◆ EXERCISE ◆
Under this line are the records; write out word for word the part that begins at the line containing "4. aldose reductase" and ends at the line containing "Note: Imported from", and no more.

*** SUPPLIED DATA ***

One subsystem of Model Exported from COBRA Toolbox (emilpaulitz/PCM), a genome-scale metabolic model of an organism or community that the file does not name: 8 reactions and 20 genes.

1. enzyme N6-(dihydrolipoyl)lysine:NAD+ oxidoreductase, EC 1.8.1.4
   Nicotinamide adenine dinucleotide + Enzyme N6-(dihydrolipoyl)lysine <-> Nicotinamide adenine dinucleotide - reduced + H+, proton + Enzyme N6-(lipoyl)lysine  (chloroplast)
   Genes: lcl_NC_048440.1_prot_XP_034698407.1_1688 and lcl_NC_048435.1_prot_XP_034686377.1_224 and lcl_NC_048432.1_prot_XP_034703420.1_422 and (lcl_NC_048434.1_prot_XP_034683081.1_153 or lcl_NC_048441.1_prot_XP_034699713.1_1349)

2. Propionyladenylate:CoA propionyltransferase, EC 6.2.1.1
   Coenzyme A + 2 H+, proton + Propionyladenylate <-> Adenosine 5-monophosphate + Propanoyl-CoA  (chloroplast)
   Genes: LOC117929804 or lcl_NC_048444.1_prot_XP_034706109.1_922

3. ATP:propanoate adenylyltransferase, EC 6.2.1.1
   Adenosine 5-triphosphate + 2 H+, proton + Propanoate <-> Diphosphate, Pyrophosphate + Propionyladenylate  (chloroplast)
   Genes: LOC117929804 or lcl_NC_048444.1_prot_XP_034706109.1_922

4. aldose reductase (methylglyoxal), EC 1.1.1.-
   Nicotinamide adenine dinucleotide phosphate - reduced + H+, proton + Methylglyoxal -> Nicotinamide adenine dinucleotide phosphate + Hydroxyacetone  (chloroplast)
   Genes: lcl_NC_048431.1_prot_XP_034692823.1_1695 or lcl_NC_048434.1_prot_XP_034683118.1_10 or lcl_NC_048434.1_prot_XP_034683119.1_11 or lcl_NC_048441.1_prot_XP_034699189.1_1214 or lcl_NC_048442.1_prot_XP_034701872.1_1540 or lcl_NC_048448.1_prot_XP_034675986.1_2927
   Note: Imported from aragem model, gpr from Uniprot

5. 3-hydroxypropanoate:NAD+ oxidoreductase, EC 1.1.1.59
   Nicotinamide adenine dinucleotide + 3-Hydroxypropanoate <-> Nicotinamide adenine dinucleotide - reduced + H+, proton + 3-Oxopropanoate  (chloroplast)
   Note: Evidence and GPR from Uniprot or BRENDA

6. malonyl-CoA carboxy-lyase (acetyl-CoA-forming), EC 4.1.1.9
   H+, proton + [FA0705] CoA 3:1;O2 [Malonyl-Coenzyme A] -> CO2, carbon dioxide + [FA0705] CoA 2:0 [Acetyl coenzyme A]  (chloroplast)
   Genes: Potri.004G005500 or Potri.011G010400
   Note: Evidence and GPR from Uniprot or BRENDA

7. (2S,3R)-3-hydroxybutane-1,2,3-tricarboxylate hydro-lyase, EC 4.2.1.99
   (2S,3R)-3-Hydroxybutane-1,2,3-tricarboxylate -> H2O, water + (Z)-But-2-ene-1,2,3-tricarboxylate  (chloroplast)
   Genes: lcl_NC_048434.1_prot_XP_034684539.1_1808 or lcl_NC_048442.1_prot_XP_034701992.1_1103 or lcl_NC_048449.1_prot_XP_034678632.1_756 or lcl_NC_048449.1_prot_XP_034678633.1_757
   Note: Evidence and GPR from Uniprot or BRENDA

8. methylmalonyl-CoA epimerase, EC 5.1.99.1
   (R)-Methylmalonyl-CoA -> (S)-Methylmalonyl-CoA  (chloroplast)
   Genes: Potri.018G056200
   Note: Evidence and GPR from Uniprot or BRENDA

Subsystem: Propanoate metabolism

***

◆ RESULT FOR THIS TASK ◆
4. aldose reductase (methylglyoxal), EC 1.1.1.-
   Nicotinamide adenine dinucleotide phosphate - reduced + H+, proton + Methylglyoxal -> Nicotinamide adenine dinucleotide phosphate + Hydroxyacetone  (chloroplast)
   Genes: lcl_NC_048431.1_prot_XP_034692823.1_1695 or lcl_NC_048434.1_prot_XP_034683118.1_10 or lcl_NC_048434.1_prot_XP_034683119.1_11 or lcl_NC_048441.1_prot_XP_034699189.1_1214 or lcl_NC_048442.1_prot_XP_034701872.1_1540 or lcl_NC_048448.1_prot_XP_034675986.1_2927
   Note: Imported from aragem model, gpr from Uniprot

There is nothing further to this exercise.